Le vaste amas globulaire Omega Centauri a longtemps intrigué les astronomes par l’absence apparente de ses trous noirs stellaires prédits. Grâce aux données des télescopes spatiaux Hubble et Webb, une équipe a détecté le premier de ces objets dissimulés. Cette découverte, utilisant une approche astrométrique, permet d’affiner les théories sur la formation des trous noirs dans ces environnements denses.
Les résultats de cette étude ont été publiés ce lundi dans la revue The Astrophysical Journal Letters.
L’énigme d’Omega Centauri
Composé de plus de 10 millions d’étoiles liées gravitationnellement, l’amas globulaire Omega Centauri est l’un des plus massifs connus. Bien que la communauté astronomique ait précédemment identifié un trou noir de masse intermédiaire en son centre grâce à Hubble, les modèles théoriques prédisent la présence d’environ 10 000 trous noirs de masse stellaire, formés à partir d’étoiles massives après leur effondrement.
Pourtant, cette population significative de trous noirs avait échappé à la détection lors des études observationnelles antérieures. Ces recherches utilisaient principalement la méthode des vitesses radiales ou recherchaient les émissions radio et de rayons X provenant de la matière tombant sur les trous noirs, sans succès notable pour ces objets stellaires.
Une approche astrométrique décisive
La nouvelle détection s’appuie sur une méthode différente, l’astrométrie. Cette technique consiste à mesurer de très faibles mouvements d’étoiles sur de longues périodes. En analysant plus de 20 ans de données archivées du télescope spatial Hubble et en intégrant des observations récentes du télescope spatial James Webb pour affiner les mesures astrométriques, l’équipe a pu isoler une étoile.
Cette étoile orbite autour d’un objet invisible dont la masse est si importante qu’il ne peut s’agir que d’un trou noir. L’apport combiné des deux télescopes spatiaux a permis d’atteindre la précision requise pour cette observation délicate.
oMEGACat BH-2 : Un système binaire singulier
Baptisé oMEGACat BH-2, ce trou noir est le premier de masse stellaire à être détecté dans Omega Centauri. Il présente des caractéristiques inattendues. Sa masse s’avère inférieure aux prévisions initiales, et son système binaire avec son étoile compagnon visible possède la période orbitale la plus longue jamais enregistrée pour un système binaire composé d’un trou noir.
Matthew Whitaker, de l’Université de l’Utah et auteur principal de l’étude, a déclaré : « Avec les données de Hubble et de Webb, nous avons pu observer le mouvement de l’étoile visible de ce binaire, située à environ 18 000 années-lumière dans l’environnement dense d’Omega Centauri. La précision de ces mesures est remarquable, atteignant une fraction de pixel sur les détecteurs de Hubble et Webb. Il n’aurait pas été possible de trouver ce trou noir sans ces deux télescopes spatiaux. »
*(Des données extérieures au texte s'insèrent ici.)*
SF3B6, FAM228B, CENPO, PTRHD1, ASXL2, AGBL5, OST4, MPV17, GTF3C2, GTF3C2-AS2, ZNF513, PPM1G, ZNF512, ENSG00000259080, CCDC121, GPN1, MRPL33, BABAM2, RBKS, WDR43, SLC30A6, SLC30A6-DT, YIPF4, BIRC6, HEATR5B,
GPATCH11, SULT6B1, CEBPZOS, NDUFAF7, CEBPZ, RMDN2, HNRNPLL, SRSF7, GEMIN6, DHX57, MORN2, AC010883.3, THADA, C1GALT1C1L, PREPL, CAMKMT, SRBD1, PRKCE, CRIPT, PIGF, TTC7A, MCFD2, FBXO11, LOC100506235, ERLEC1,
ENSG00000115239, PSME4, ACYP2, ENSG00000289065, RTN4, RPS27A, CLHC1, MTIF2, CFAP36, PPP4R3B, PPP4R3B-DT, PNPT1, FANCL, AC007250.1, PUS10, PEX13, USP34, USP34-DT, LOC107985767, ENSG00000289855, MDH1, WDPCP, UGP2, ENSG00000289943, PELI1,
AFTPH, ENSG00000260101, ACTR2, ENSG00000273763, SPRED2, LOC105369167, MEIS1, ETAA1, LINC01829, PPP3R1, AC017083.1, ANTXR1, AAK1, SNRNP27, MXD1, PCBP1-AS1, PCBP1, C2orf42, SNRPG, NAGK, AC007881.3, MCEE, MPHOSPH10, CCT7, TPRKB,
STAMBP, DGUOK, ENSG00000257800, RTKN, INO80B, INO80B-WBP1, MOGS, AC005041.5, MRPL53, TTC31, CCDC142, PCGF1, AUP1, HTRA2, GCFC2, AC005034.6, TGOLN2, ENSG00000290110, USP39, C2orf68, IMMT, AC009309.1, KRCC1, EIF2AK3, EIF2AK3-DT,
RPIA, ZNF514, ZNF2, ENSG00000289685, TMEM127, CIAO1, SNRNP200, COX5B, ACTR1B, UNC50, COA5, TSGA10, LIPT1, ENSG00000273155, RPL31, AC016738.1, TBC1D8, TBC1D8-AS1, IL1R1-AS1, TSLIG2, ENSG00000272994, GCC2, AC017002.6, TMEM87B, POLR1B,
CHCHD5, ACTR3, AC110769.2, DDX18, DBI, C2orf76, RALB, RNU4ATAC, ENSG00000265451, CLASP1, NIFK-AS1, NIFK, ERCC3, AC068282.1, SFT2D3, POLR2D, SAP130, UGGT1, ENSG00000289982, LINC02572, ENSG00000286957, VMA22, IMP4, FAM168B, PLEKHB2,
R3HDM1, ZRANB3, DARS1, DARS1-AS1, SPOPL, ENSG00000228043, ACVR2A, ORC4, MBD5, KIF5C, MMADHC, MMADHC-DT, STAM2, AC079790.2, ACVR1, UPP2, TANK, ENSG00000224467, PSMD14-DT, PSMD14, SCN2A, B3GALT1, AC073050.1, FASTKD1, PPIG,
PHOSPHO2, CFAP210, ENSG00000213160, HAT1, SP3, ENSG00000289296, CIRSR, SCRN3, GPR155, ENSG00000226853, MTX2, HNRNPA3, AC079305.3, MIR4444-1, NFE2L2, AC079305.1, IFT70A, RBM45, PLEKHA3, ENSG00000237298, CWC22, UBE2E3, ENSG00000236153, DNAJC10, NUP35,
WDR75, ENSG00000288866, OSGEPL1, OSGEPL1-AS1, HIBCH, NEMP2, NEMP2-DT, GLS, AC005540.1, STAT1, DNAH7, GTF3C3, SF3B1, COQ10B, HSPD1, MOB4, MARS2, TYW5, MAIP1, SGO2, BZW1, BZW1-AS1, NIF3L1, PPIL3, ORC2,
ENSG00000183308, CFLAR, FZD7, AC069148.1, SUMO1, NOP58, CARF, WDR12, NBEAL1, CYP20A1, ENSG00000289294, ENSG00000227946, NDUFS1, EEF1B2, METTL21A, PLEKHM3, PIKFYVE, RPE, LANCL1, CPS1, ATIC, XRCC5, RPL37A, RPL37A-DT, ARPC2,
AAMP, PNKD, RNF25, STK36, LOC124906119, CNPPD1, ENSG00000290093, STK16, GLB1L, CHPF, TMEM198, STK11IP, CUL3, RHBDD1, ENSG00000290086, MFF, MFF-DT, TRIP12, FBXO36, SP110, SP140L, CAB39, ITM2C, ARMC9, NUCLEOLIN,
COPS7B, DIS3L2, EIF4E2, TIGD1, MIR5001, ATG16L1, HJURP, COPS8, COPS8-DT, SCLY, PER2, ENSG00000283635, ASB1, AC016999.1, COPS9, GPC1, ANKMY1, DUSP28, CAPN10, CAPN10-DT, MTERF4, ENSG00000289253, PPP1R7, PASK, THAP4,
ATG4B, ING5, ZCCHC3, RBCK1, CSNK2A1, FAM110A, PSMF1, AL110114.1, FKBP1A, ENSG00000274322, MIR6869, SNRPB, ZNF343, ENSG00000256566, IDH3B, ENSG00000228293, PCED1A, VPS16, ITPA, ENSG00000289494, TMEM230, SHLD1, TRMT6, MCM8, ENSG00000286235,
ANKEF1, SLX4IP, TASP1, SNRPB2, AL034428.1, ZNF133, SEC23B, SMIM26, ENSG00000284776, DTD1, LINC00652, LCDR, NAA20, CFAP61, CRNKL1, XRN2, AL117332.1, ENSG00000230400, LOC124904963, NXT1, ENSG00000234832, CST3, APMAP, AL035661.2, FRG1CP,
ENSG00000291100, BCL2L1, TPX2, ENSG00000289492, TM9SF4, KIF3B, ENSG00000287850, CDK5RAP1, ENSG00000288878, CHMP4B, ZNF341-AS1, RALY, RALY-AS1, DYNLRB1, EDEM2, ENSG00000235214, EIF6, UQCC1, ERGIC3, AL035420.1, NORAD, AAR2, TGIF2, DLGAP4-AS1, RAB5IF,
MANBAL, CTNNBL1, TTI1, RPRD1B, SNHG17, SNHG11, RALGAPB, TTPAL, SERINC3, YWHAB, AL008725.1, PABPC1L, STK4, STK4-DT, ENSG00000283142, LOC101929863, ENSG00000233352, SYS1, SYS1-DBNDD2, PIGT, DNTTIP1, WFDC3, ACOT8, ZSWIM3, ZNF335,
SLC35H1, LOC124904917, DDX27, SLC9A8, SPATA2, UBE2V1, PTPN1, ADNP, ADNP-AS1, DPM1, MOCS3, ZFP64, RTF2, RAE1, STX16, STX16-NPEPL1, NELFCD, ENSG00000285091, ATP5F1E, ENSG00000289837, MTG2, ENSG00000289537, ADRM1, AL357033.3, LINC00659,
DIDO1, GID8, LINC01056, NKAIN4, ARFGAP1, PTK6, STMN3, RTEL1-TNFRSF6B, RTEL1, ARFRP1, ZGPAT, ENSG00000273154, TPD52L2, ENSG00000268858, ENSG00000290226, PRPF6, CXADR, MRPL39, ATP5PF, GABPA, LTN1, RWDD2B, USP16, AF129075.2, CCT8,
URB1, ENSG00000256073, CFAP298, CFAP298-TCP10L, SYNJ1, PAXBP1-AS1, ENSG00000223799, IL10RB, GART, SON, RCAN1, ENSG00000288711, LINC01426, SETD4, ENSG00000236677, MORC3, AP000692.2, HLCS, HLCS-AS1, AP001432.1, VPS26C, AP001412.1, DYRK1A, AP001437.1, AP001437.2,
HMGN1, PRDM15, RSPH1, RSPH1-DT, WDR4, PKNOX1, PDXK, TRAPPC10, CFAP410, AP001062.2, UBE2G2, ENSG00000236519, PTTG1IP, ENSG00000289009, SLX9, LINC01547, POFUT2, ENSG00000223768, MCM3AP, YBEY, IL17RA, BCL2L13, ATP6V1E1, PEX26, AC016027.1,
ENSG00000288683, HIRA, MRPL40, UFD1, CDC45, TXNRD2, COMT, DGCR8, RANBP1, TRMT2A, ZDHHC8, MED15, THAP7, THAP7-AS1, UBE2L3, YDJC, PPIL2, MAPK1, PPM1F, ENSG00000224086, TOP3B, ZNF70, SNRPD3, GUCD1, GGT1,
TFIP11, TFIP11-DT, Z99774.1, ENSG00000275942, MIATNB, ENSG00000276991, CHEK2, HSCB, CCDC117, AP1B1, ENSG00000290778, THOC5, ASCC2, SF3A1, CCDC157, MORC2, TUG1, RNF185, MIR3928, LIMK2, PATZ1, ENSG00000213888, EIF4ENIF1, AL096701.4, SFI1,
PISD, PRR14L, DEPDC5, FBXO7, MCM5, MYH9, EIF3D, GGA1, ENSG00000100101, NOL12, TRIOBP, ANKRD54, MIR658, EIF3L, POLR2F, C22orf23, PICK1, TOMM22, ENSG00000228274, RPL3, SNORD43, MIEF1, ATF4, RPS19BP1, TNRC6B,
ENSG00000261202, ADSL, ENSG00000284431, MRTFA, SLC25A17, ST13, XPNPEP3, EP300, MIR1281, RANGAP1, ACO2, PHF5A, PMM1, DESI1, XRCC6, SNU13, C22orf46P, CCDC134, TCF20, ENSG00000182057, POLDIP3, Z93241.1, RNU12, PACSIN2, TTLL1,
MCAT, TTLL12, EFCAB6, EFCAB6-DT, SAMM50, NUP50, NUP50-DT, ATXN10, CDPF1, ENSG00000289858, GTSE1, GTSE1-DT, TRMU, TBC1D22A, TRCR1, ENSG00000280312, ALG12, CRELD2, SELENOO, TRABD-AS1, TUBGCP6, ENSG00000288871, DENND6B, SYCE3, CHKB,
CHKB-DT, TRNT1, RAD18, THUMPD3, AC026191.1, THUMPD3-AS1, SETD5, MTMR14, CPNE9, OGG1, TADA3, ARPC4, ARPC4-TTLL3, JAGN1, EMC3, ENSG00000291224, FANCD2, ENSG00000291078, SEC13, ATG7, RPL32, CHCHD4, TMEM43, XPC, LSM3,
CCDC174, NR2C2, FGD5-AS1, RBSN, ENSG00000289750, EAF1, METTL6, DPH3, OXNAD1, TBC1D5, LOC105376975, EFHB, RAB5A, SGO1, ENSG00000231304, RPL15, NKIRAS1, CMC1, AZI2, ZCWPW2, ENSG00000283563, CMTM6, CNOT10, GLB1, TMPPE,
UBP1, PDCD6IP, PDCD6IP-DT, MLH1, EPM2AIP1, LRRFIP2, ENSG00000290046, PLCD1, ACAA1, OXSR1, WDR48, SCN11A, LOC105377035, SLC25A38, AC104850.2, RPSA, ZNF619, ZNF620, ZNF621, ULK4, ENSG00000186448, ENSG00000233509, LZTFL1, AC099782.2, SETD2,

Affiner les modèles de formation
Ces découvertes viennent affiner une étude précédente menée par un autre groupe de scientifiques, qui suggérait que ce système binaire incluait une étoile à neutrons. En élargissant les données Hubble de l’enquête antérieure avec des mesures astrométriques archivées entre 2002 et 2023, et en ajoutant les données proches infrarouges de Webb pour améliorer la précision, l’équipe a pu mieux contraindre la masse du compagnon sombre de l’étoile visible, écartant ainsi la possibilité d’une étoile à neutrons.
La détection de cette première population de trous noirs manquants permettra de réviser les théories actuelles sur leur formation et leur évolution dans des environnements stellaires aussi denses qu’Omega Centauri. Cette observation ouvre la voie à d’autres recherches pour localiser d’autres trous noirs dans cet amas et d’autres structures similaires, améliorant ainsi notre compréhension de la dynamique des amas globulaires et de la distribution des trous noirs stellaires dans l’Univers.